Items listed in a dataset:
┄┄┄┄┄┄┄┄┄┄
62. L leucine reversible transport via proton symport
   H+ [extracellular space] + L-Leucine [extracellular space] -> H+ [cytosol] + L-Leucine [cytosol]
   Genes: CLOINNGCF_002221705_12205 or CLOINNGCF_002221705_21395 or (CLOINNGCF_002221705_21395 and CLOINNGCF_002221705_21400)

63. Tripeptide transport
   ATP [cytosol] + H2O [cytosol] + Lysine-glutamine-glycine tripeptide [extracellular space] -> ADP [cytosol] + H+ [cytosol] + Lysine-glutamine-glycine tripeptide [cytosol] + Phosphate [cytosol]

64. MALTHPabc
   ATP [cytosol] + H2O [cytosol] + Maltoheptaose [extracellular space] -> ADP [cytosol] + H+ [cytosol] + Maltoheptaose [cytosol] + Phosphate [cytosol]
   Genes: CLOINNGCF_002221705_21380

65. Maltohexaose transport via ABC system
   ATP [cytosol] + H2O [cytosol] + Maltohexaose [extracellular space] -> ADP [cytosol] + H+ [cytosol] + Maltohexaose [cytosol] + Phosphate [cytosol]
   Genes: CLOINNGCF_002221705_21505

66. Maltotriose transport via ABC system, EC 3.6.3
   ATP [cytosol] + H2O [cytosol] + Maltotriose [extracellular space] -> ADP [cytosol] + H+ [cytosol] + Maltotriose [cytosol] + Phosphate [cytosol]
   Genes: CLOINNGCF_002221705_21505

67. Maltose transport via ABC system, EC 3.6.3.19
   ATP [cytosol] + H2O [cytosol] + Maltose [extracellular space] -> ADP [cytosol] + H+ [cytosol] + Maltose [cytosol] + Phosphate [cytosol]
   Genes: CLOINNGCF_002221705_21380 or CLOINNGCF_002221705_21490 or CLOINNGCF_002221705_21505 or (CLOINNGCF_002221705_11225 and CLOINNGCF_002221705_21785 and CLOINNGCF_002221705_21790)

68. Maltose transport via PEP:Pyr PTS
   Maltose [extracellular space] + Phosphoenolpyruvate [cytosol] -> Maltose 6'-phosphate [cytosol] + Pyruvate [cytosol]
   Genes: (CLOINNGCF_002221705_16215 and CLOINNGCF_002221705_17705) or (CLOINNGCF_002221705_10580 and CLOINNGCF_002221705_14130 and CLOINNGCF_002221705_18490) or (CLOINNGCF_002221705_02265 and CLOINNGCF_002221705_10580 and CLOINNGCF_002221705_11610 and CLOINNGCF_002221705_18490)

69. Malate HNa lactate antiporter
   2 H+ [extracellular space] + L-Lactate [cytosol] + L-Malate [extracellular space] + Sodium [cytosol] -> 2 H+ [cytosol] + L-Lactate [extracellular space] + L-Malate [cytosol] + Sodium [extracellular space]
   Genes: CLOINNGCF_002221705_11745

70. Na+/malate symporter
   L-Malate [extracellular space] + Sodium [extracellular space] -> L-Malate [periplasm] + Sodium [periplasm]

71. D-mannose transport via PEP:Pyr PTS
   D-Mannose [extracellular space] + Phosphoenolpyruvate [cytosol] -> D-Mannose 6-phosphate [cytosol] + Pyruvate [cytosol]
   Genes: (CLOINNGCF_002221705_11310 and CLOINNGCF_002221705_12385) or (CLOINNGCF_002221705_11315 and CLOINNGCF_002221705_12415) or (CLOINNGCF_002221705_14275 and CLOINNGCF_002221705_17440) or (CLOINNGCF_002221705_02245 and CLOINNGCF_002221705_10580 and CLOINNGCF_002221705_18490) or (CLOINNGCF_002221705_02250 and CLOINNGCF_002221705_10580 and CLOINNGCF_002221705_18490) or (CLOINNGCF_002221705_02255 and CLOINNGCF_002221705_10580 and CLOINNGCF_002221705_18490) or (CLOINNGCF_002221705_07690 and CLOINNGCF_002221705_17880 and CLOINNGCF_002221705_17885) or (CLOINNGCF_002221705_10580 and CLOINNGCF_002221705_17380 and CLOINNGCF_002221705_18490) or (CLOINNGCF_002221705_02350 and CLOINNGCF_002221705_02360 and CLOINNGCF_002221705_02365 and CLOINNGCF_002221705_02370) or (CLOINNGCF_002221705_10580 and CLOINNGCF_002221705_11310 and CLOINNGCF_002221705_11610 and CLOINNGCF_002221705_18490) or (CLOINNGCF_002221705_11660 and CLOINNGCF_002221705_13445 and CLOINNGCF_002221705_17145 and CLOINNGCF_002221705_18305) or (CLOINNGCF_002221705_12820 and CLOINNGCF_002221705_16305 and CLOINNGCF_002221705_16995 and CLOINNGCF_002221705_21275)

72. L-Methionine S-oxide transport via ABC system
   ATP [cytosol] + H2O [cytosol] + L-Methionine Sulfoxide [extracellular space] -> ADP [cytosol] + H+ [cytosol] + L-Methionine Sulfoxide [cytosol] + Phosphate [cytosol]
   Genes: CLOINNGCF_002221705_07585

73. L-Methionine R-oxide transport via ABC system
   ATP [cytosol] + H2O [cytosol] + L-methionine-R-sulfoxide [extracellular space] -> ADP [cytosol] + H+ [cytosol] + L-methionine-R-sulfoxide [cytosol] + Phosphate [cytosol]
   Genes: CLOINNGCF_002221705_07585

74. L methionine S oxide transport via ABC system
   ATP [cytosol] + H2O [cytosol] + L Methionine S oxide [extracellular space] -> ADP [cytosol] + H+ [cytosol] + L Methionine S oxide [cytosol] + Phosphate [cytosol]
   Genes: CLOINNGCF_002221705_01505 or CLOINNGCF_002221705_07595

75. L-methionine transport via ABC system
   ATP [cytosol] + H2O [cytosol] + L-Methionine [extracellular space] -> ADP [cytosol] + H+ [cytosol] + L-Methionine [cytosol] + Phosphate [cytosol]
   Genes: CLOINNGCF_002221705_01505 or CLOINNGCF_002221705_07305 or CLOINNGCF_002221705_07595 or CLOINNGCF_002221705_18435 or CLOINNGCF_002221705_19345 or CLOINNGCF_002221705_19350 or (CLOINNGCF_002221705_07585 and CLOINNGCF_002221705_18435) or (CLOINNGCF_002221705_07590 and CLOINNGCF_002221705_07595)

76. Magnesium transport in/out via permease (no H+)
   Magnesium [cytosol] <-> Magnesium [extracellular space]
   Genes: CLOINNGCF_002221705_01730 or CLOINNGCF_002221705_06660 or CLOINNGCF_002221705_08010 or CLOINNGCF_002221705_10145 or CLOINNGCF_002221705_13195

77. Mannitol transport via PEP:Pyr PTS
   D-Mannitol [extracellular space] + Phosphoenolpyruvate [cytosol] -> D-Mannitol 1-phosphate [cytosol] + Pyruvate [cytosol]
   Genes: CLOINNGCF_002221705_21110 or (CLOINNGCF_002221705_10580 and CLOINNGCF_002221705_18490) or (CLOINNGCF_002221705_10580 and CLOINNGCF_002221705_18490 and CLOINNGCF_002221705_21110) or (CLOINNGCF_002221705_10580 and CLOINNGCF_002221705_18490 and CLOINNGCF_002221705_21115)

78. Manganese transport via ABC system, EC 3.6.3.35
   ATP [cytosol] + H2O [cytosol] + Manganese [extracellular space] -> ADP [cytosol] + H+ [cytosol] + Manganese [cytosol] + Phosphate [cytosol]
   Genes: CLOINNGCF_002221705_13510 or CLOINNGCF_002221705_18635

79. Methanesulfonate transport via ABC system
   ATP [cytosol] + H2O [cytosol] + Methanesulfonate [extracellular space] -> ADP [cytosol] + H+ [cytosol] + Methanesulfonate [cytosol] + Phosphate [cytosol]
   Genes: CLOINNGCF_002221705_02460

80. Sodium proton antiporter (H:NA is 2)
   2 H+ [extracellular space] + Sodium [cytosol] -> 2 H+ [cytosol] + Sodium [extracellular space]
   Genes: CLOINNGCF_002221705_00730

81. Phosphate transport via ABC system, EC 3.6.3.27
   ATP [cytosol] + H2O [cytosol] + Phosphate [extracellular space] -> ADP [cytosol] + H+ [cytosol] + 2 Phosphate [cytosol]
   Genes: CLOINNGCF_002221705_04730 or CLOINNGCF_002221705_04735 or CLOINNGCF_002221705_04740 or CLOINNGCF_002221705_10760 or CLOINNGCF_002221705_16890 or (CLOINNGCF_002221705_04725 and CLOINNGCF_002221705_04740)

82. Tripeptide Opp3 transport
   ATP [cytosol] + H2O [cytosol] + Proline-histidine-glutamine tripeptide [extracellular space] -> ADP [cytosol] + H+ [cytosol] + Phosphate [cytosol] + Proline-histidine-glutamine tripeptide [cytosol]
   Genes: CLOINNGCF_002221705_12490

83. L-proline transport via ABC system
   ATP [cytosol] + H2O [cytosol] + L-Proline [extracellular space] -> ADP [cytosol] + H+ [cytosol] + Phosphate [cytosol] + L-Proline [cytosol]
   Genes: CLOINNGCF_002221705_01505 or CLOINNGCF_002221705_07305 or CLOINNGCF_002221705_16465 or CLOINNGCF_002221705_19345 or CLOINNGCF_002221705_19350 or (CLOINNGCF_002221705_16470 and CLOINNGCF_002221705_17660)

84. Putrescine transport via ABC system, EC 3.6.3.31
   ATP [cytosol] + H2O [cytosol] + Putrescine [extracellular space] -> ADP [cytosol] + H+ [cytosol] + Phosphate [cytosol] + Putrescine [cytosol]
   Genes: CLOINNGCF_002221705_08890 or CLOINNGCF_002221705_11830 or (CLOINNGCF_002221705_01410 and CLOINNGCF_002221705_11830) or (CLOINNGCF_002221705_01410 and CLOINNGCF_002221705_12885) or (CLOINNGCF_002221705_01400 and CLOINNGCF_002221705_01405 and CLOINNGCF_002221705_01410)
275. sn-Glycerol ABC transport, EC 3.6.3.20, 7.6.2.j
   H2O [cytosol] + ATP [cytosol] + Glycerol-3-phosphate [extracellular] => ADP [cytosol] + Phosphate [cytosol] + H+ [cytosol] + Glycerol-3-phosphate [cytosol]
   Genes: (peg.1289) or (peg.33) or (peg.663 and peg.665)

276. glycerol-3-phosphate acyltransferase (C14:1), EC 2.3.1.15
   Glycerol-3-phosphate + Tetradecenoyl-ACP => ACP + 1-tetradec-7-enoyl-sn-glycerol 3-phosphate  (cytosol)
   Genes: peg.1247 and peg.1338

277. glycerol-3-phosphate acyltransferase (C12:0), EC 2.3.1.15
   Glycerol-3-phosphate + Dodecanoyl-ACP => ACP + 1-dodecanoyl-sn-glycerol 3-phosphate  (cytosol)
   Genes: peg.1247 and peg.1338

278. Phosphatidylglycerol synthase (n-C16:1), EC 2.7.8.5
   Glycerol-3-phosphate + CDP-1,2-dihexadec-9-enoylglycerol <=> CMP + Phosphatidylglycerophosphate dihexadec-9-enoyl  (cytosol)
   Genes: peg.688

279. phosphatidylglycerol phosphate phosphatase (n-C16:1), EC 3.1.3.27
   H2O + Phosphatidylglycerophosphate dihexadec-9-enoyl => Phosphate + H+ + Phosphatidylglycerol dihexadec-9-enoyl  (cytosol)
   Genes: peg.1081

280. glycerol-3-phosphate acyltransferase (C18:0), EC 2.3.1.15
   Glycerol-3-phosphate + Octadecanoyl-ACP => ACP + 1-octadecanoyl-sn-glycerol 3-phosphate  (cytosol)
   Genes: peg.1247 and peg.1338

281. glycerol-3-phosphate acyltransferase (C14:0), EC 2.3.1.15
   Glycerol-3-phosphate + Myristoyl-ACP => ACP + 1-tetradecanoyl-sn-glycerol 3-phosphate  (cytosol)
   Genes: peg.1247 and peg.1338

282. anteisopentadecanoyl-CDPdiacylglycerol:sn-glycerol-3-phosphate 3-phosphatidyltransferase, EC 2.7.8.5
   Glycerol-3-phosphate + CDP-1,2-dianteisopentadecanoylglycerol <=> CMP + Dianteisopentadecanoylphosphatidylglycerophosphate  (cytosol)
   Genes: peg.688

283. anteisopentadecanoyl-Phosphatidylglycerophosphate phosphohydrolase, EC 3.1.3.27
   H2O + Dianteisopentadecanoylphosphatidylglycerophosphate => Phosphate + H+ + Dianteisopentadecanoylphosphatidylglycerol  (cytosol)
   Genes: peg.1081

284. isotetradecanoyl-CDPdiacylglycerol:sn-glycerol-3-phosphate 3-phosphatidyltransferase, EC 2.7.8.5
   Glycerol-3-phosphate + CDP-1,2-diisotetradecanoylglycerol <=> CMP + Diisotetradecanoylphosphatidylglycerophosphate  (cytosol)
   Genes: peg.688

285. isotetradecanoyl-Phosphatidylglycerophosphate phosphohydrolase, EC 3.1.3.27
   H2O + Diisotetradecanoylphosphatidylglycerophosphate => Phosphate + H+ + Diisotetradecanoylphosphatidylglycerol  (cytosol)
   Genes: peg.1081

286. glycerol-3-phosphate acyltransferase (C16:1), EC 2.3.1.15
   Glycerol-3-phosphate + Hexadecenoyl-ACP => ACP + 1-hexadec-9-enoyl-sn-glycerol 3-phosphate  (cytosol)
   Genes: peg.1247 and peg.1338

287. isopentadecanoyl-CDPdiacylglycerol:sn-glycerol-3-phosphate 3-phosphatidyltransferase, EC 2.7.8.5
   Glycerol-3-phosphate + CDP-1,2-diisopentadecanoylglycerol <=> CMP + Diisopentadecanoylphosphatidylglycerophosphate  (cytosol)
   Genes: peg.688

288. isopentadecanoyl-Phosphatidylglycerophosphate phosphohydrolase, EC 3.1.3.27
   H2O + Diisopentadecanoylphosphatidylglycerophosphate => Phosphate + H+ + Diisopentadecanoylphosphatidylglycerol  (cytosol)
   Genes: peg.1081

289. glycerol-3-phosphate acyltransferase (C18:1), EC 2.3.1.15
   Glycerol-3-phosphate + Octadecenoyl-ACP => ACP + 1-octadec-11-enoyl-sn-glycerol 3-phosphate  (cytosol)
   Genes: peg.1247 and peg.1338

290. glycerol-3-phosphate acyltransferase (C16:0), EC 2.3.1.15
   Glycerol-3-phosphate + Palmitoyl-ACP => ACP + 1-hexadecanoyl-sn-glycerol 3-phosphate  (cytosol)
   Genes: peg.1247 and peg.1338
┄┄┄┄┄┄┄┄┄┄
Task brief: Working from the entries above, filter out every line that lacks "Dianteisopentadecanoylphosphatidylglycerophosphate" and copy what remains.

Response area:
   Glycerol-3-phosphate + CDP-1,2-dianteisopentadecanoylglycerol <=> CMP + Dianteisopentadecanoylphosphatidylglycerophosphate  (cytosol)
   H2O + Dianteisopentadecanoylphosphatidylglycerophosphate => Phosphate + H+ + Dianteisopentadecanoylphosphatidylglycerol  (cytosol)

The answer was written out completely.